Material shown:

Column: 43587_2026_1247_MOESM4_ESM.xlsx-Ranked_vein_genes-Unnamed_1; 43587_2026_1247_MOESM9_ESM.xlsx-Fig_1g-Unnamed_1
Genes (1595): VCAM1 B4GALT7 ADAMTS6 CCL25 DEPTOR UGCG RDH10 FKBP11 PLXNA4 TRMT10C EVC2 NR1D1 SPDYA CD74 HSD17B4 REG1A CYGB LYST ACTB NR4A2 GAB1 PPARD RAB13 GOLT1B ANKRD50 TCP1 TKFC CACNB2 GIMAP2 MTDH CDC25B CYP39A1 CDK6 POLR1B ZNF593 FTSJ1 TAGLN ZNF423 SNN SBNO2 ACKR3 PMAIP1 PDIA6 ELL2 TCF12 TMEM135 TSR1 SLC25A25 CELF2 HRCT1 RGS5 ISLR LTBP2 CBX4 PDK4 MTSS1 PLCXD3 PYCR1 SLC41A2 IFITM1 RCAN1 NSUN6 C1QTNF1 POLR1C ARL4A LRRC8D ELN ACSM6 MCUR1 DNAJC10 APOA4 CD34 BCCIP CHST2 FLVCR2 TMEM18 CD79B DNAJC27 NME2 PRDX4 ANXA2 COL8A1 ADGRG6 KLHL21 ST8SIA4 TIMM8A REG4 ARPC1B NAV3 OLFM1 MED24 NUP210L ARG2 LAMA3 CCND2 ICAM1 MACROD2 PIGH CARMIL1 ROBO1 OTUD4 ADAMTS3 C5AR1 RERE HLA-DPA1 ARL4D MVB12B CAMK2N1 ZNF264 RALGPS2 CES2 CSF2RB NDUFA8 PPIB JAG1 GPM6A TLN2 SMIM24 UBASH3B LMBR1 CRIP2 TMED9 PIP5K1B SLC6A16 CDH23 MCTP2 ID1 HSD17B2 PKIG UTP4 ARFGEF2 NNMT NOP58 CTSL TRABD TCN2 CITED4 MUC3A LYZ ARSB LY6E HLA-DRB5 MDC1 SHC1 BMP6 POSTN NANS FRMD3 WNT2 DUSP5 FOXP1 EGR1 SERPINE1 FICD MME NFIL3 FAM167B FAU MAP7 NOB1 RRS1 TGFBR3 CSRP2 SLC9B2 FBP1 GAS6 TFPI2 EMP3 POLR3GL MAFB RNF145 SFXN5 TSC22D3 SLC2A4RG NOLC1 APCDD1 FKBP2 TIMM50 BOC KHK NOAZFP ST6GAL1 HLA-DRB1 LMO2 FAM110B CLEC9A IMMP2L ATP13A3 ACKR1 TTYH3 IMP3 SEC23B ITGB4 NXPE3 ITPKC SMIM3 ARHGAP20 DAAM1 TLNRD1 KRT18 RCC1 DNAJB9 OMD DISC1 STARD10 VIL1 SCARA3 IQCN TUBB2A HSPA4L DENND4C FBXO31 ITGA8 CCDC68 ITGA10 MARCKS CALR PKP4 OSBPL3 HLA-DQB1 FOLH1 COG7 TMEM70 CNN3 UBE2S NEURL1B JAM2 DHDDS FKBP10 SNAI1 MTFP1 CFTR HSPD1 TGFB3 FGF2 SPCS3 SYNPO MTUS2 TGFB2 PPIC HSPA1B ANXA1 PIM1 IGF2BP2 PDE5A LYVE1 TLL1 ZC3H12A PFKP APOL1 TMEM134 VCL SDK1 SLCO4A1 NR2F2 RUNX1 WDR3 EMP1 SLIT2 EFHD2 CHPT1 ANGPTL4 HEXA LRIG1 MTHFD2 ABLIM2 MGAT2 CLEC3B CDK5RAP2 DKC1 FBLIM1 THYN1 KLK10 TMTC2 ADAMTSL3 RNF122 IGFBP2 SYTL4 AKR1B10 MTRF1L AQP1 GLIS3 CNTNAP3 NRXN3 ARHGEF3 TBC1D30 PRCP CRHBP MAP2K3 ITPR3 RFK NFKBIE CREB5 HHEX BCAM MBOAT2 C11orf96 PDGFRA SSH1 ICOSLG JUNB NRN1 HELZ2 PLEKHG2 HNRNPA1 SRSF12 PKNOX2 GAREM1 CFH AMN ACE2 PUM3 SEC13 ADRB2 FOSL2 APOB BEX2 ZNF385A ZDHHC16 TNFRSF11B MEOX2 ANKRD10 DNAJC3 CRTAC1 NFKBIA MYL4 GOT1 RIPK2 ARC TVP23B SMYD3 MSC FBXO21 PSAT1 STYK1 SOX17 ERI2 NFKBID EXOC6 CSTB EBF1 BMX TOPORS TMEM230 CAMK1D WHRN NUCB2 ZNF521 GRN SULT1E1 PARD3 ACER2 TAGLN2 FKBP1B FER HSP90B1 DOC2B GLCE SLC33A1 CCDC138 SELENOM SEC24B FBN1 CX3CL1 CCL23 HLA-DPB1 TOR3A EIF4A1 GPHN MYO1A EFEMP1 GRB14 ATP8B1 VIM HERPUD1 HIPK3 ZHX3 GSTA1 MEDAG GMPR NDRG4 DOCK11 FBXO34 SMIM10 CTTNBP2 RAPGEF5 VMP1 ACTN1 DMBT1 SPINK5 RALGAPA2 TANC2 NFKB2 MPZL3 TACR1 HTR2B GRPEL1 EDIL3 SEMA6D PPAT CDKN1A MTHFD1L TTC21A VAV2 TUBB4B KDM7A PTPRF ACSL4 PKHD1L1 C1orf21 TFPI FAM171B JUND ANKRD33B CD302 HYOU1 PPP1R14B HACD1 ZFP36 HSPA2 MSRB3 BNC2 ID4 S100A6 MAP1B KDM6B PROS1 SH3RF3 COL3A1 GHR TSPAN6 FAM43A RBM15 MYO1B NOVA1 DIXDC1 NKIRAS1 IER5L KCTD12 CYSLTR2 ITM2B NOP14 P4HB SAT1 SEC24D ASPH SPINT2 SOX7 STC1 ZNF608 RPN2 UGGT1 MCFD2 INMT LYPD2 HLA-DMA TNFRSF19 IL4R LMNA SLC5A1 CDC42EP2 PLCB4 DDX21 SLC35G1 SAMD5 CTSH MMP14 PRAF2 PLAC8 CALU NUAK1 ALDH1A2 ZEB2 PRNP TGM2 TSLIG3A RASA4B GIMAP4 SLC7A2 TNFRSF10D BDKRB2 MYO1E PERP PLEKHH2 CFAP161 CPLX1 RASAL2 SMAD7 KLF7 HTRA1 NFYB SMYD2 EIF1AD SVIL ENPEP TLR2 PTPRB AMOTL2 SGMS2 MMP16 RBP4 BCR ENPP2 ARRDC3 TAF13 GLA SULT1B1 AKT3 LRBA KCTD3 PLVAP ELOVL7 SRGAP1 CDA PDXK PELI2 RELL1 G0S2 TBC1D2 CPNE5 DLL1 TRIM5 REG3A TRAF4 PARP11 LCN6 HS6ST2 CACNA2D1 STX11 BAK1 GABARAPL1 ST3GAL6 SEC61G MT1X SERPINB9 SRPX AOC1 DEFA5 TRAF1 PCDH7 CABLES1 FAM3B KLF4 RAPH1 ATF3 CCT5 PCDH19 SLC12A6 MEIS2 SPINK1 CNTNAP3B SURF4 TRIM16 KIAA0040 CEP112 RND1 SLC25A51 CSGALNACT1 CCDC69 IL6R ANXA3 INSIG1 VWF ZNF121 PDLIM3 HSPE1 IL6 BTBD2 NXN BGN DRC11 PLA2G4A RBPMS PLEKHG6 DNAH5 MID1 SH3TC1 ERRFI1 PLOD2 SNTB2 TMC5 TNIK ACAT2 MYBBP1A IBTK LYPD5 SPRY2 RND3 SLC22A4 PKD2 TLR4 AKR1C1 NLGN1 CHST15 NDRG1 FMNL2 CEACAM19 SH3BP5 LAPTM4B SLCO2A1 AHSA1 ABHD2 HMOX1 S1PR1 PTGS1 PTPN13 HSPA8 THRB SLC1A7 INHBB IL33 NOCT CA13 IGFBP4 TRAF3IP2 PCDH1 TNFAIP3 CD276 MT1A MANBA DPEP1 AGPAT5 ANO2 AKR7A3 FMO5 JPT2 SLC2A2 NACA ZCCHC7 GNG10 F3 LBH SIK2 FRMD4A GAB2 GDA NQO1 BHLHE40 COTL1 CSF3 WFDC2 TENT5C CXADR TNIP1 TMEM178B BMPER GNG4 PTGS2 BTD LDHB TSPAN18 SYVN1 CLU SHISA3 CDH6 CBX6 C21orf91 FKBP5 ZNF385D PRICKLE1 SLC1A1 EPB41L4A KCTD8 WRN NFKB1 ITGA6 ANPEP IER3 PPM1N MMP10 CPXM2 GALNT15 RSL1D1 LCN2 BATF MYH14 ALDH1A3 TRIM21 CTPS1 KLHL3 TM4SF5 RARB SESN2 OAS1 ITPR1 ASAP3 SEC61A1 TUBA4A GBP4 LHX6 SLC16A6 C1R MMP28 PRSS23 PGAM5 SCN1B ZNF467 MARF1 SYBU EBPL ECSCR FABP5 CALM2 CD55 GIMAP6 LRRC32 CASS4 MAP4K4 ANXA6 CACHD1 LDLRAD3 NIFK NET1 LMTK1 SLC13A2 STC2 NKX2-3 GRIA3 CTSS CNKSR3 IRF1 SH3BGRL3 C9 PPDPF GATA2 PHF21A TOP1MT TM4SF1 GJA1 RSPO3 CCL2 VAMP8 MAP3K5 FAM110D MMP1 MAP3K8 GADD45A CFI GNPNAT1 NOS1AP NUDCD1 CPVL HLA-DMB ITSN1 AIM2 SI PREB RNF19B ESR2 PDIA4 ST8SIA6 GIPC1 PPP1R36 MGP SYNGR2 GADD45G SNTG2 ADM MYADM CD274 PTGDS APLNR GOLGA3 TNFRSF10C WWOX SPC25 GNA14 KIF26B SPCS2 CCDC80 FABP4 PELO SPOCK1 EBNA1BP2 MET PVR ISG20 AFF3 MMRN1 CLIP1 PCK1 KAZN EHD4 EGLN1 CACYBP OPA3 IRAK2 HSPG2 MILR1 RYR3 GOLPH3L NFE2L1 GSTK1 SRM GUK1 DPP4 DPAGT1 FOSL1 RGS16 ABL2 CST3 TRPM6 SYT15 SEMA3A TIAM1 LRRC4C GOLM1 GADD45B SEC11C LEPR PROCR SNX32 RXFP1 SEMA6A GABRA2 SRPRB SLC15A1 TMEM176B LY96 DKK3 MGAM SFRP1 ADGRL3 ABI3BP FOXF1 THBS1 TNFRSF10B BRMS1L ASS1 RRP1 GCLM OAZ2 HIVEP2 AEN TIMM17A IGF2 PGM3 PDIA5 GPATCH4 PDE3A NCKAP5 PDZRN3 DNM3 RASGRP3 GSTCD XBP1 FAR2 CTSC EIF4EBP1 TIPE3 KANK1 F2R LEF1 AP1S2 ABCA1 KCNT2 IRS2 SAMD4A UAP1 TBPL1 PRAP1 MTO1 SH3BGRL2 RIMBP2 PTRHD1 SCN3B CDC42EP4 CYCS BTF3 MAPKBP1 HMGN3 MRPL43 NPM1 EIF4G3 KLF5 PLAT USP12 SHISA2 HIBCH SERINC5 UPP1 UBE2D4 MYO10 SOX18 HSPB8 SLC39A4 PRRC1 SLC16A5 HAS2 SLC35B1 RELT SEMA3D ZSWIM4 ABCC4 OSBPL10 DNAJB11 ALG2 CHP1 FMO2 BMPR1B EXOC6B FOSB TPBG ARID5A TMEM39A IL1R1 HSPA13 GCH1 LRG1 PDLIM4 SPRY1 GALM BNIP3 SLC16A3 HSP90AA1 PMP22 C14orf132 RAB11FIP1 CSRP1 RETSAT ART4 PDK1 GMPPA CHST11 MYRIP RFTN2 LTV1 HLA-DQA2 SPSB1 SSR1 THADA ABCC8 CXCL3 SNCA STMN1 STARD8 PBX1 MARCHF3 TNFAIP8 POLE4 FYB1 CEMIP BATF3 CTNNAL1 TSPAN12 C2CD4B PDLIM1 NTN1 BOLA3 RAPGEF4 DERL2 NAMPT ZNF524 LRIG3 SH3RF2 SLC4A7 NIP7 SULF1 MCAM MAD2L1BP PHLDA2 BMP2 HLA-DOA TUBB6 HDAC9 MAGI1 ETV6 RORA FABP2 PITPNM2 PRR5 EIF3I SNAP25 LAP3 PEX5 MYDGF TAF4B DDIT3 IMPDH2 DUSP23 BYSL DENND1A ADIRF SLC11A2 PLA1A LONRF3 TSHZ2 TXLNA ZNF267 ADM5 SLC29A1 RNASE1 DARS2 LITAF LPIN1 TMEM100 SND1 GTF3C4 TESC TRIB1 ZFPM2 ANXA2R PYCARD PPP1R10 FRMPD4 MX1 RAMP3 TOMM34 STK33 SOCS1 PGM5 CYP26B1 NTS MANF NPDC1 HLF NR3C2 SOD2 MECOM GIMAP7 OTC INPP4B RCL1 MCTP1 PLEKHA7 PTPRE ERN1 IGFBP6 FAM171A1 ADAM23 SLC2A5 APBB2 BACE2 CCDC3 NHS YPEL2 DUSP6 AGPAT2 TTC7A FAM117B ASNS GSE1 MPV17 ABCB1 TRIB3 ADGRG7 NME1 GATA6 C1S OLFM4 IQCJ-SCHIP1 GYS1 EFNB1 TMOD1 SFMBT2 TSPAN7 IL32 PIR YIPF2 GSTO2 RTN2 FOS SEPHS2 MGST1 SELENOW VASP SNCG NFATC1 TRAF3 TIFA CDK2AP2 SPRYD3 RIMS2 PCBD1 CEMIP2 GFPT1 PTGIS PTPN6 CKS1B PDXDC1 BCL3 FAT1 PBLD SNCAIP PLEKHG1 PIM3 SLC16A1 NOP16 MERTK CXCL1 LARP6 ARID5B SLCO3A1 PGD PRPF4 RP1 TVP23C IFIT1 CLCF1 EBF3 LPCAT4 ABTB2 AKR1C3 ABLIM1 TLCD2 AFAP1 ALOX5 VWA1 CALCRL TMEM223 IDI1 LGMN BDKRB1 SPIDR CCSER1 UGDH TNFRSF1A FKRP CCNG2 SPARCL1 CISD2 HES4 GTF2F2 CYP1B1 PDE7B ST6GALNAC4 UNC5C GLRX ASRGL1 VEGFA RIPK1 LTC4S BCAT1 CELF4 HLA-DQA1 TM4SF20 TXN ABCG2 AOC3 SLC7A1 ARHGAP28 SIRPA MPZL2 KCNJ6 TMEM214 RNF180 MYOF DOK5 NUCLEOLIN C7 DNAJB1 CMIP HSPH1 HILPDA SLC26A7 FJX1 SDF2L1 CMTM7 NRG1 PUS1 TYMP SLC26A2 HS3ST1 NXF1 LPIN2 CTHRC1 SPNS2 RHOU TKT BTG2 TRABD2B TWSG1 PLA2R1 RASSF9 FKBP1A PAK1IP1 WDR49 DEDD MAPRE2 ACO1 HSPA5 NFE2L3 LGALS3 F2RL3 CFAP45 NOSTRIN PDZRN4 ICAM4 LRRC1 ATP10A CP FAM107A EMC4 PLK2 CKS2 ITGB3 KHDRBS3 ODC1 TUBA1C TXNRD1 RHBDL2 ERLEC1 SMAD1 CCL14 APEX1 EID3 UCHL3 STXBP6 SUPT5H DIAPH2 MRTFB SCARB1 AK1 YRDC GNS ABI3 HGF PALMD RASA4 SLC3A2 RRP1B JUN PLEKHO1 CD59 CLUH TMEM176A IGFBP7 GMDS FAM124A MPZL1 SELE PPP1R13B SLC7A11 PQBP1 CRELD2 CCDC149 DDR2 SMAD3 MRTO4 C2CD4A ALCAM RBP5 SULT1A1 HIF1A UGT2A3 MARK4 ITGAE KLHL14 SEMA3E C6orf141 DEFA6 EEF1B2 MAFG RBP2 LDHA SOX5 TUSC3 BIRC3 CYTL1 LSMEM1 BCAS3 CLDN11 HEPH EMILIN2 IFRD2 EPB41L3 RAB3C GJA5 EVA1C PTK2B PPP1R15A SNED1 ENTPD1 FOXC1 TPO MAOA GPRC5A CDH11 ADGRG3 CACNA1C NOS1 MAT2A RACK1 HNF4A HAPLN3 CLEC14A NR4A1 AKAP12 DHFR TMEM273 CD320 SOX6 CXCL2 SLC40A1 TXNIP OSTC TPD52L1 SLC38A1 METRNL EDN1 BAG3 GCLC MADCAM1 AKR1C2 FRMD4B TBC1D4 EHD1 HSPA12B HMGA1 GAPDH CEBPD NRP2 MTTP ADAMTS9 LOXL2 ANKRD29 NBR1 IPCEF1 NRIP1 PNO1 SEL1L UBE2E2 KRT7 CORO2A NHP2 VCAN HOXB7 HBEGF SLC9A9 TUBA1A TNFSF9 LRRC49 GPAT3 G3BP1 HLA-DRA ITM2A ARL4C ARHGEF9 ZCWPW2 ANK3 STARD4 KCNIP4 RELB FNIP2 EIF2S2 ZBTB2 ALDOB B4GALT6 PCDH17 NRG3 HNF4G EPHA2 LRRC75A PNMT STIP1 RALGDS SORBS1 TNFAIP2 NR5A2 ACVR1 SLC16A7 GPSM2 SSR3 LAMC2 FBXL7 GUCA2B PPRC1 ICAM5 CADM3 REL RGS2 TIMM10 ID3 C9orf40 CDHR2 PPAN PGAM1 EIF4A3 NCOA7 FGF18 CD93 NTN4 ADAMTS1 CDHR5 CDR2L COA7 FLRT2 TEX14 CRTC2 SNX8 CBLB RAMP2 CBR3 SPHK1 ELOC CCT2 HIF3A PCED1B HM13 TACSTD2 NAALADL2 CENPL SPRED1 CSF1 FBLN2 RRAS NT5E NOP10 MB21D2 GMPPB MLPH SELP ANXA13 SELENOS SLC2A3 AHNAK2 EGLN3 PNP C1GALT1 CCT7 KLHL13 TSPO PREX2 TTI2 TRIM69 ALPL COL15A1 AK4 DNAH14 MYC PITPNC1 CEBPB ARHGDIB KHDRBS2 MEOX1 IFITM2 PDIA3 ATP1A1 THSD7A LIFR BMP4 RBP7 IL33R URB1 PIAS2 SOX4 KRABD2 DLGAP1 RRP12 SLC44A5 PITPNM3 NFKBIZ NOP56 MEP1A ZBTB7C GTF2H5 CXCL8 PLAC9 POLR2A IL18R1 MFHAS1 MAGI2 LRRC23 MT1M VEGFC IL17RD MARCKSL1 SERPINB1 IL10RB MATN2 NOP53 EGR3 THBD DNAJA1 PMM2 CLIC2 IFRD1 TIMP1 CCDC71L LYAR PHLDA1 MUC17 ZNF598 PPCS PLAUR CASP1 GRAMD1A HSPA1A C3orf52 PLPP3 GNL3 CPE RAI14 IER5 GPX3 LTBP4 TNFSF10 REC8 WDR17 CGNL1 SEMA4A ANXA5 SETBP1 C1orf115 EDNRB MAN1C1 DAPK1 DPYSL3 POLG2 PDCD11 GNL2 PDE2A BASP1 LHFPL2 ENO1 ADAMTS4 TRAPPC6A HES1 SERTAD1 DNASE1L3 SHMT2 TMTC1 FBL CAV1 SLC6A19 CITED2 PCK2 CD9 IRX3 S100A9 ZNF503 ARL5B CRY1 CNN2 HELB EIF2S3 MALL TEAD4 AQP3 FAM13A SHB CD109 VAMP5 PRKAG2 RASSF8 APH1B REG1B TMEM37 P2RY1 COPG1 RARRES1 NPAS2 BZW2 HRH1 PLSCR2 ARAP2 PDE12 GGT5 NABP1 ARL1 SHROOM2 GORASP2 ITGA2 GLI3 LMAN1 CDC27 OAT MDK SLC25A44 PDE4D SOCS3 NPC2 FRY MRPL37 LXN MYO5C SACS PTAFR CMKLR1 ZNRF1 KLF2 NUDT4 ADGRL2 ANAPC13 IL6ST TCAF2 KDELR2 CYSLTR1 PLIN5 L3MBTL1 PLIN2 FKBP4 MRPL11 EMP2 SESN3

* * *

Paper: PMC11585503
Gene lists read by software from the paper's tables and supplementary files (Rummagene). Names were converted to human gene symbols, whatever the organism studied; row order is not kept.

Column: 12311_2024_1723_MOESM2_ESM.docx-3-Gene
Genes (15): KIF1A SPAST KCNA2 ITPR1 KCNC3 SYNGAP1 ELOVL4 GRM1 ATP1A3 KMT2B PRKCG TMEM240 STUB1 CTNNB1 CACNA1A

* * *

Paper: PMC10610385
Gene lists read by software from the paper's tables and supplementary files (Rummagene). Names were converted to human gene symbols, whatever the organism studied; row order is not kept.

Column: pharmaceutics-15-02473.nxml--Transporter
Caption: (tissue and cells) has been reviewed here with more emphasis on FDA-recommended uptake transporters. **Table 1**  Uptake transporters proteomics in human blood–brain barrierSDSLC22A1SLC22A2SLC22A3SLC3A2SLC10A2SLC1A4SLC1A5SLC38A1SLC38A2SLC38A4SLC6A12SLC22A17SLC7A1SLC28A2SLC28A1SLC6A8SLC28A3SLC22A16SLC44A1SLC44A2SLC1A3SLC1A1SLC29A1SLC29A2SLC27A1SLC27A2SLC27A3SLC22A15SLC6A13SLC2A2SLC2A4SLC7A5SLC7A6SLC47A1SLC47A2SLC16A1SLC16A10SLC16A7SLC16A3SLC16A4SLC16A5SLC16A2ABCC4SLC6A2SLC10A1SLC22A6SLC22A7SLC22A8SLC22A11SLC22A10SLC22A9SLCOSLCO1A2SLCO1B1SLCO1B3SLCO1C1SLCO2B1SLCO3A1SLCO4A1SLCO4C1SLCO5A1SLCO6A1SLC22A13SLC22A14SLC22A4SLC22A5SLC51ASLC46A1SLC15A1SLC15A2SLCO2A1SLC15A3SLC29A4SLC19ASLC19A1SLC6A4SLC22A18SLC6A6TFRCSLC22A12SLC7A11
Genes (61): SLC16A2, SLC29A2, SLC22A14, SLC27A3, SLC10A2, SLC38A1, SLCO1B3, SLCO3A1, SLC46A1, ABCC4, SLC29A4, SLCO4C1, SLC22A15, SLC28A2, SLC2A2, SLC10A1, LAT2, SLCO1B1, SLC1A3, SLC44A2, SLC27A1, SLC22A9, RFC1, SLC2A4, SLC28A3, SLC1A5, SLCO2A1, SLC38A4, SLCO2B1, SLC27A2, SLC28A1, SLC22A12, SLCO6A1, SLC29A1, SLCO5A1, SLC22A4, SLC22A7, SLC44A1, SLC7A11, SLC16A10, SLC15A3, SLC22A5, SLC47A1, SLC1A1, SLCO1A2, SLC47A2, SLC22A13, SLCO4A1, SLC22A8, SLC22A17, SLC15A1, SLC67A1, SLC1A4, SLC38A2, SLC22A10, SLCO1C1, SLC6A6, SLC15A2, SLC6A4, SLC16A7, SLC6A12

Problem description: Above this instruction are the records; retype exactly the lines from the one containing "Paper: PMC10610385" up to and including the one containing "SLC6A4, SLC16A7, SLC6A12".

Task answer:
Paper: PMC10610385
Gene lists read by software from the paper's tables and supplementary files (Rummagene). Names were converted to human gene symbols, whatever the organism studied; row order is not kept.

Column: pharmaceutics-15-02473.nxml--Transporter
Caption: (tissue and cells) has been reviewed here with more emphasis on FDA-recommended uptake transporters. **Table 1**  Uptake transporters proteomics in human blood–brain barrierSDSLC22A1SLC22A2SLC22A3SLC3A2SLC10A2SLC1A4SLC1A5SLC38A1SLC38A2SLC38A4SLC6A12SLC22A17SLC7A1SLC28A2SLC28A1SLC6A8SLC28A3SLC22A16SLC44A1SLC44A2SLC1A3SLC1A1SLC29A1SLC29A2SLC27A1SLC27A2SLC27A3SLC22A15SLC6A13SLC2A2SLC2A4SLC7A5SLC7A6SLC47A1SLC47A2SLC16A1SLC16A10SLC16A7SLC16A3SLC16A4SLC16A5SLC16A2ABCC4SLC6A2SLC10A1SLC22A6SLC22A7SLC22A8SLC22A11SLC22A10SLC22A9SLCOSLCO1A2SLCO1B1SLCO1B3SLCO1C1SLCO2B1SLCO3A1SLCO4A1SLCO4C1SLCO5A1SLCO6A1SLC22A13SLC22A14SLC22A4SLC22A5SLC51ASLC46A1SLC15A1SLC15A2SLCO2A1SLC15A3SLC29A4SLC19ASLC19A1SLC6A4SLC22A18SLC6A6TFRCSLC22A12SLC7A11
Genes (61): SLC16A2, SLC29A2, SLC22A14, SLC27A3, SLC10A2, SLC38A1, SLCO1B3, SLCO3A1, SLC46A1, ABCC4, SLC29A4, SLCO4C1, SLC22A15, SLC28A2, SLC2A2, SLC10A1, LAT2, SLCO1B1, SLC1A3, SLC44A2, SLC27A1, SLC22A9, RFC1, SLC2A4, SLC28A3, SLC1A5, SLCO2A1, SLC38A4, SLCO2B1, SLC27A2, SLC28A1, SLC22A12, SLCO6A1, SLC29A1, SLCO5A1, SLC22A4, SLC22A7, SLC44A1, SLC7A11, SLC16A10, SLC15A3, SLC22A5, SLC47A1, SLC1A1, SLCO1A2, SLC47A2, SLC22A13, SLCO4A1, SLC22A8, SLC22A17, SLC15A1, SLC67A1, SLC1A4, SLC38A2, SLC22A10, SLCO1C1, SLC6A6, SLC15A2, SLC6A4, SLC16A7, SLC6A12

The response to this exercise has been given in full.